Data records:
[Start of section]

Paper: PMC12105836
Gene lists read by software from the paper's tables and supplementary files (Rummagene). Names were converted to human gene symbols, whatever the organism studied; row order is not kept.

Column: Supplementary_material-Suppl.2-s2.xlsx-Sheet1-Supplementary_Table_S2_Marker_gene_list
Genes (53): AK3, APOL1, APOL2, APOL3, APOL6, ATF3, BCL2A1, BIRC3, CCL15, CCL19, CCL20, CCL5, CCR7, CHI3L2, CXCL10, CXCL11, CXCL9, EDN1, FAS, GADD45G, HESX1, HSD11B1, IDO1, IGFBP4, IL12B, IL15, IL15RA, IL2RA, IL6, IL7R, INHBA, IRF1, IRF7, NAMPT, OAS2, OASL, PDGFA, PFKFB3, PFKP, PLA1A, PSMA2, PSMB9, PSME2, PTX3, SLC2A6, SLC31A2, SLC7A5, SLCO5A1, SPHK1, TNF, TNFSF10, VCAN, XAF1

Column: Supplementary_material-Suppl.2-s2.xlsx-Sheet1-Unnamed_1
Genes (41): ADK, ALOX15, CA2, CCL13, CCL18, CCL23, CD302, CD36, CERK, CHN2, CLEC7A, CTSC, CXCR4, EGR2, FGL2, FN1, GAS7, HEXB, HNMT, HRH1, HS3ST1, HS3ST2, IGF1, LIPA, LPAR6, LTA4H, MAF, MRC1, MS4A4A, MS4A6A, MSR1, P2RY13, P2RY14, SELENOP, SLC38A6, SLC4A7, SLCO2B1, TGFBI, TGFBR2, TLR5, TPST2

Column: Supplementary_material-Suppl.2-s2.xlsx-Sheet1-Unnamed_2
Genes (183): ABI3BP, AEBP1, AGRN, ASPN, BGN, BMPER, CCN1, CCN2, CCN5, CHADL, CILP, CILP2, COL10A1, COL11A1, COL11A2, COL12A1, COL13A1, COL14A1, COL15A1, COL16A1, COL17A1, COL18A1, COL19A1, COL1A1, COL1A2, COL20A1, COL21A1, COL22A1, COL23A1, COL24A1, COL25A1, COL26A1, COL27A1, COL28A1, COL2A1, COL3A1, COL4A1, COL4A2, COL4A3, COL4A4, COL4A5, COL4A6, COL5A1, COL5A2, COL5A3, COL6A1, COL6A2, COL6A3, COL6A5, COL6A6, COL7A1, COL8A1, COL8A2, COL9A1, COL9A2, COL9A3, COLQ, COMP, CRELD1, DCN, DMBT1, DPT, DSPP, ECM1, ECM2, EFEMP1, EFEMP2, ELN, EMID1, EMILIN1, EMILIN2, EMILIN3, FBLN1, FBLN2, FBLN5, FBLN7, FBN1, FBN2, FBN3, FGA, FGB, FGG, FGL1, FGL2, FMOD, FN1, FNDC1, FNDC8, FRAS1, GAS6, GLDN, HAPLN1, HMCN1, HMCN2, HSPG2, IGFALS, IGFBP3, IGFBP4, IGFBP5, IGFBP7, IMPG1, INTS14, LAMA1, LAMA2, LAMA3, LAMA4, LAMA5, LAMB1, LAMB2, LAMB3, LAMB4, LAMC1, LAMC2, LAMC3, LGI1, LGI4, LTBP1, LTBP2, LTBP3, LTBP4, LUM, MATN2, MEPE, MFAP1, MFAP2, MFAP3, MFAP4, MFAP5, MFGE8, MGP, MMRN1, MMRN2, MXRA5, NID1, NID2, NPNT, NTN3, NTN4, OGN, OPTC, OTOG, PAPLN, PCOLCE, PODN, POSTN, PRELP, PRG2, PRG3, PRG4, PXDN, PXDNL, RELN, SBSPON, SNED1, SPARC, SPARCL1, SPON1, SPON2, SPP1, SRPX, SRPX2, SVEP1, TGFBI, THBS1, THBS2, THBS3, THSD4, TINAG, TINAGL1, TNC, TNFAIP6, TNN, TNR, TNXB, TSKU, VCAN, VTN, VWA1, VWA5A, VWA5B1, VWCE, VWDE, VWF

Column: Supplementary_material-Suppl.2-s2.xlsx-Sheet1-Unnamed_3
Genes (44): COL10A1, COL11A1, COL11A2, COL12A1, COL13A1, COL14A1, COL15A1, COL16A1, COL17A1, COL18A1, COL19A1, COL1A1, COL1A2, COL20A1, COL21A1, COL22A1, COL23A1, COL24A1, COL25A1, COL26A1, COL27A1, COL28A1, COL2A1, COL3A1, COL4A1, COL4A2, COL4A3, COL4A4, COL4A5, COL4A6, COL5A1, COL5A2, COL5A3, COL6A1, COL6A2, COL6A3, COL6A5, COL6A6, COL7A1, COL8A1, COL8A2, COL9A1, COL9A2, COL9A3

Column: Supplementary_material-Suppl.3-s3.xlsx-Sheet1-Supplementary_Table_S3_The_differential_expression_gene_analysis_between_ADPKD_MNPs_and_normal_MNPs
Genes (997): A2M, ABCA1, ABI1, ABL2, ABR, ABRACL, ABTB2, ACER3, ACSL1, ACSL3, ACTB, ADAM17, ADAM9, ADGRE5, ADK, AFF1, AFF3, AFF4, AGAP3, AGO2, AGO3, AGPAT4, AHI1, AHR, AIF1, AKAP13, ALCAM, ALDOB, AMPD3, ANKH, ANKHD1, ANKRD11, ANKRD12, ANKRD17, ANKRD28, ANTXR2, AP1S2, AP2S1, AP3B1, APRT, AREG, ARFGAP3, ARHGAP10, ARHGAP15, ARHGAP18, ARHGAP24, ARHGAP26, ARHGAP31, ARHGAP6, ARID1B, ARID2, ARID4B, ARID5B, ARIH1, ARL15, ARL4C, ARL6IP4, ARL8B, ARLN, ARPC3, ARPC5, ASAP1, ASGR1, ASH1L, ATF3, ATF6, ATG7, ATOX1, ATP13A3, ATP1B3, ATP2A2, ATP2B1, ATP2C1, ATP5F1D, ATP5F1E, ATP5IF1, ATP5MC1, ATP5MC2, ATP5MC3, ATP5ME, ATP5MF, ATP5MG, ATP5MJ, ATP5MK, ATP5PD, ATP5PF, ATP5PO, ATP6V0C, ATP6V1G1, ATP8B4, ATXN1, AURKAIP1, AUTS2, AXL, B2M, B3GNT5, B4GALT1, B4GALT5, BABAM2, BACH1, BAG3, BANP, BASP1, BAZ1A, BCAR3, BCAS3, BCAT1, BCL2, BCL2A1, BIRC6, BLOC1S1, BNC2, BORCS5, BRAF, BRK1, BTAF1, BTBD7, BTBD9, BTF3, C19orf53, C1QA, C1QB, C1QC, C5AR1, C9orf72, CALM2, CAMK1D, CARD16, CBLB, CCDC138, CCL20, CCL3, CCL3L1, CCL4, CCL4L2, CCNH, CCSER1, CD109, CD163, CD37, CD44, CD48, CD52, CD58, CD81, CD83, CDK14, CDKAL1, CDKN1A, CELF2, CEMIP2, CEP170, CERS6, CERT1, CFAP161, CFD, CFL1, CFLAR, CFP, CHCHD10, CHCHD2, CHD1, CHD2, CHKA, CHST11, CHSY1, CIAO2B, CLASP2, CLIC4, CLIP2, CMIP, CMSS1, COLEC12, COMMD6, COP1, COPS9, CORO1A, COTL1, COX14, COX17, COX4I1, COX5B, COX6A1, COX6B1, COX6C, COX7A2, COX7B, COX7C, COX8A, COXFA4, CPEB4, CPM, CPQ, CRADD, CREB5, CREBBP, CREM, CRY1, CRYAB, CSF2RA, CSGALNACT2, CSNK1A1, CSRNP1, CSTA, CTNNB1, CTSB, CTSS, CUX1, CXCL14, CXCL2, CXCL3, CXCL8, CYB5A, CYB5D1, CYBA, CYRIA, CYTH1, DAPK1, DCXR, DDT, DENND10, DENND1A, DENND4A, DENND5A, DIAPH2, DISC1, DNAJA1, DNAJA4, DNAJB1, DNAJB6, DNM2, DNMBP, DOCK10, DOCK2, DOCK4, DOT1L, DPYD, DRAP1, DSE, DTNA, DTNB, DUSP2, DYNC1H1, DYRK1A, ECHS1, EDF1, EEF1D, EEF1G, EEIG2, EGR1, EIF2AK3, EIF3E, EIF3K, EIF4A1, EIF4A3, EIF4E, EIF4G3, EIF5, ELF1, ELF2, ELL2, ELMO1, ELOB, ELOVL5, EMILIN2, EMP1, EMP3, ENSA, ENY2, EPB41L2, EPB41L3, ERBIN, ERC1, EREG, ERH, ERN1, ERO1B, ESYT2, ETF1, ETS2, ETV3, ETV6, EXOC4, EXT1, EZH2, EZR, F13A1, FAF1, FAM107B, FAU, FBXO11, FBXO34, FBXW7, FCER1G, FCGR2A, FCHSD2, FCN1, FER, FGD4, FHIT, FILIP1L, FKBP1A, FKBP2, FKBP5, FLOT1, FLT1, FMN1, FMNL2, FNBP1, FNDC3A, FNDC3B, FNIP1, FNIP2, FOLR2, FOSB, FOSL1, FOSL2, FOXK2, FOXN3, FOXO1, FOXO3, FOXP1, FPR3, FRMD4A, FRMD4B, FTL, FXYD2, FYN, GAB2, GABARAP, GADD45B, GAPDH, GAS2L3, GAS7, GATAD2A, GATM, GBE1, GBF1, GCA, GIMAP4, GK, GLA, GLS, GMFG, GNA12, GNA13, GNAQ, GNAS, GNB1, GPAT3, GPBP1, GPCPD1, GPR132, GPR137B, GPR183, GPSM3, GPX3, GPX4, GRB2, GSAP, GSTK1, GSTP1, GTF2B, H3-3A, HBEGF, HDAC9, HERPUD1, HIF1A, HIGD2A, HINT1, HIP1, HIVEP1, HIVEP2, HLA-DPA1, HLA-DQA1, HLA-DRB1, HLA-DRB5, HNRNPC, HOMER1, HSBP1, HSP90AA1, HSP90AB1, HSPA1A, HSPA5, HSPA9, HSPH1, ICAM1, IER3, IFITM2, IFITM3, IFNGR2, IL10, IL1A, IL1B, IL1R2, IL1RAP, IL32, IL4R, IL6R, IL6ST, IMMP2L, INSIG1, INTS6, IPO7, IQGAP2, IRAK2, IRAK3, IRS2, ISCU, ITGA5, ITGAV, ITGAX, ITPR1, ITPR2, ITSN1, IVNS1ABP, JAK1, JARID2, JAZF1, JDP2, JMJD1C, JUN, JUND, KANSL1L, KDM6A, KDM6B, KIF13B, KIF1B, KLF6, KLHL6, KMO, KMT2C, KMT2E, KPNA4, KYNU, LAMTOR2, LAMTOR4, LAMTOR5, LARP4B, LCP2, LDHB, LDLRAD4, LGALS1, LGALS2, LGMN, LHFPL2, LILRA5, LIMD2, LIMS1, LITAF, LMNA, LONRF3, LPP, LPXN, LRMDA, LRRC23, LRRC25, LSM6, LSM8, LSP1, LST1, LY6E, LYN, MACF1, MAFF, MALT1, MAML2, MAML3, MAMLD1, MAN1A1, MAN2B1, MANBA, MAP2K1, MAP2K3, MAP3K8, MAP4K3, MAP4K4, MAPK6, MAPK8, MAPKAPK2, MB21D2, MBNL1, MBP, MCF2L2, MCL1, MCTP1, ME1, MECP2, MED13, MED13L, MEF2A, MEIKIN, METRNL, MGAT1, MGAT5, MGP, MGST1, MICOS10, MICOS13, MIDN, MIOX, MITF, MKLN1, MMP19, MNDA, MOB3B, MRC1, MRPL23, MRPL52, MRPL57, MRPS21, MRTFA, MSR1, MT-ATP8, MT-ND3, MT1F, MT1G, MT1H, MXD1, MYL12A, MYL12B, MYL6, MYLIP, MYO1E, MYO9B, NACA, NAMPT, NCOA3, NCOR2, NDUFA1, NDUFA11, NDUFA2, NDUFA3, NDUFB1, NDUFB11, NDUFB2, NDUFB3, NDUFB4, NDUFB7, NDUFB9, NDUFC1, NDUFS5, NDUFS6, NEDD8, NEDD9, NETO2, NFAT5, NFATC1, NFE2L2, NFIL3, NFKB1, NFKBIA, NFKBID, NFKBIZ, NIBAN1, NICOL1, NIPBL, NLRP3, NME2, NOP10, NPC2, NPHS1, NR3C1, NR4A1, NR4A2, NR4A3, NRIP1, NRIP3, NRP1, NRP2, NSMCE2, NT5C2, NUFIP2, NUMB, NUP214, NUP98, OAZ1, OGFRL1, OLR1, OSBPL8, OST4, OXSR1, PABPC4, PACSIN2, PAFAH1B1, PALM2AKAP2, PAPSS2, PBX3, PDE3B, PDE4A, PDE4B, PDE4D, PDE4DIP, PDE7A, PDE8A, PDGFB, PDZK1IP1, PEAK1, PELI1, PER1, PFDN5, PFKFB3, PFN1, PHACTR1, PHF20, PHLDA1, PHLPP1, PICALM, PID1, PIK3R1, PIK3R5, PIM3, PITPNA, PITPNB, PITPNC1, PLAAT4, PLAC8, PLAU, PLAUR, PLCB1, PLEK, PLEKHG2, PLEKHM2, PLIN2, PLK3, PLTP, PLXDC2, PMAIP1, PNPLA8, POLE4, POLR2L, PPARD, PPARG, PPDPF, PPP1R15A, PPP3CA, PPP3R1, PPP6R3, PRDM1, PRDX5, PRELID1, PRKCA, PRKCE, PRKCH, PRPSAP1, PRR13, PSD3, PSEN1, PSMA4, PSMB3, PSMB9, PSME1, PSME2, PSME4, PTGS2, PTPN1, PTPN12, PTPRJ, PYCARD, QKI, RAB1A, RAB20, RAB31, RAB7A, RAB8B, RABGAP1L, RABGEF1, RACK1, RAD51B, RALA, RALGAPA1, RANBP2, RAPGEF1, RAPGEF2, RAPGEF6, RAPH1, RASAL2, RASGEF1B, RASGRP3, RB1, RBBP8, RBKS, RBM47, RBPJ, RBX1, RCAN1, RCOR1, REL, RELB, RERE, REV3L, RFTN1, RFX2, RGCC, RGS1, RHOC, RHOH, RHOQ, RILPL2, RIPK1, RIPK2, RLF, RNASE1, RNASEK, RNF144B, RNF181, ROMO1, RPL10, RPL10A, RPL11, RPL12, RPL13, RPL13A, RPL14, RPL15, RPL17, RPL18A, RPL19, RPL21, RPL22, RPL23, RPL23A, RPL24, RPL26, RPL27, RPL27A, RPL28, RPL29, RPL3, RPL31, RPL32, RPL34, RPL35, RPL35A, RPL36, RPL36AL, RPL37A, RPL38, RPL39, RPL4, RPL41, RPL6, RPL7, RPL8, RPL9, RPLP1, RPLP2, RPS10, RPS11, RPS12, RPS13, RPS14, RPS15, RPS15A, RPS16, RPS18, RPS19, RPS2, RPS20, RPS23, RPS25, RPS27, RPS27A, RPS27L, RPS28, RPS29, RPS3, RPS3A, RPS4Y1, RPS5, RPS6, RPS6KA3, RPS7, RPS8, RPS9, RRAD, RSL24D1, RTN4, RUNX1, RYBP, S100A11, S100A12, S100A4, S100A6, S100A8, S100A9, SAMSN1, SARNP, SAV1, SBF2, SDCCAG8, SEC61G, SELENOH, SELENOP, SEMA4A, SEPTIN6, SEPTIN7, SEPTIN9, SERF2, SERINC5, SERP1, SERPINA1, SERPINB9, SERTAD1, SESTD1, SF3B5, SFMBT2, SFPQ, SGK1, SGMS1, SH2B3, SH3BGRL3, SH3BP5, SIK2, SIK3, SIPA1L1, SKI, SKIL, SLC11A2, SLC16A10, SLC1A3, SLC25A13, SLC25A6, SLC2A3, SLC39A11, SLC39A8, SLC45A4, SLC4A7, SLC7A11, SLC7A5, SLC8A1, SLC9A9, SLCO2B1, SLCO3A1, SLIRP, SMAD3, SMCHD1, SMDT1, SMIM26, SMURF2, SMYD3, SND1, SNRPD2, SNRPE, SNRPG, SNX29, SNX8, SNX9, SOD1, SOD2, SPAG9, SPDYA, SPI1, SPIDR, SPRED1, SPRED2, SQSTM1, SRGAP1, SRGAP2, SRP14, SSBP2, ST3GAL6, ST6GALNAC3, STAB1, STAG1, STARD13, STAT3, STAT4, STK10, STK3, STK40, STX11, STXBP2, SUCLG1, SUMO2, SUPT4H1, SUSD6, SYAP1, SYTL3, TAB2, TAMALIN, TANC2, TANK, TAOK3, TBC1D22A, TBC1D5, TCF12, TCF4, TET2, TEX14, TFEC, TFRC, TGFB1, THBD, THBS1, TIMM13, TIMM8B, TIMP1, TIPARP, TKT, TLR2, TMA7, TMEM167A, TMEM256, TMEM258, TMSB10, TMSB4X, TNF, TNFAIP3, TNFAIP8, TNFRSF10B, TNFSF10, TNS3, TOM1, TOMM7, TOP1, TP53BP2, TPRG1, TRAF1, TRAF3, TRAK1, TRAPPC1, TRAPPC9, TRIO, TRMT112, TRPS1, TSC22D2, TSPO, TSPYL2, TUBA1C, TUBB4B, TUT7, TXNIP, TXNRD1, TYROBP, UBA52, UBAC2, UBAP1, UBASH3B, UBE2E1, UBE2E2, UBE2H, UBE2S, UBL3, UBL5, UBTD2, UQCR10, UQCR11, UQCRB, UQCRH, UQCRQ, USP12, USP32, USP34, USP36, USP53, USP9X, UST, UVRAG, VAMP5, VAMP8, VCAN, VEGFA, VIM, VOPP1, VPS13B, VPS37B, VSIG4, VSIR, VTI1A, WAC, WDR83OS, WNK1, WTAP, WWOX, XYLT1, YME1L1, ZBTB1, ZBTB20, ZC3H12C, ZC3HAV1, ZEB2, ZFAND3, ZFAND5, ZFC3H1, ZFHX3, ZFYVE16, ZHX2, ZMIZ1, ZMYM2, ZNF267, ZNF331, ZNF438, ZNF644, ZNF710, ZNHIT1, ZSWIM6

[End of section]

» **WHAT TO WORK ON**
Which lines above contain the word "Column"? Copy each one.

» **ANSWER TO THIS TASK**
Column: Supplementary_material-Suppl.2-s2.xlsx-Sheet1-Supplementary_Table_S2_Marker_gene_list
Column: Supplementary_material-Suppl.2-s2.xlsx-Sheet1-Unnamed_1
Column: Supplementary_material-Suppl.2-s2.xlsx-Sheet1-Unnamed_2
Column: Supplementary_material-Suppl.2-s2.xlsx-Sheet1-Unnamed_3
Column: Supplementary_material-Suppl.3-s3.xlsx-Sheet1-Supplementary_Table_S3_The_differential_expression_gene_analysis_between_ADPKD_MNPs_and_normal_MNPs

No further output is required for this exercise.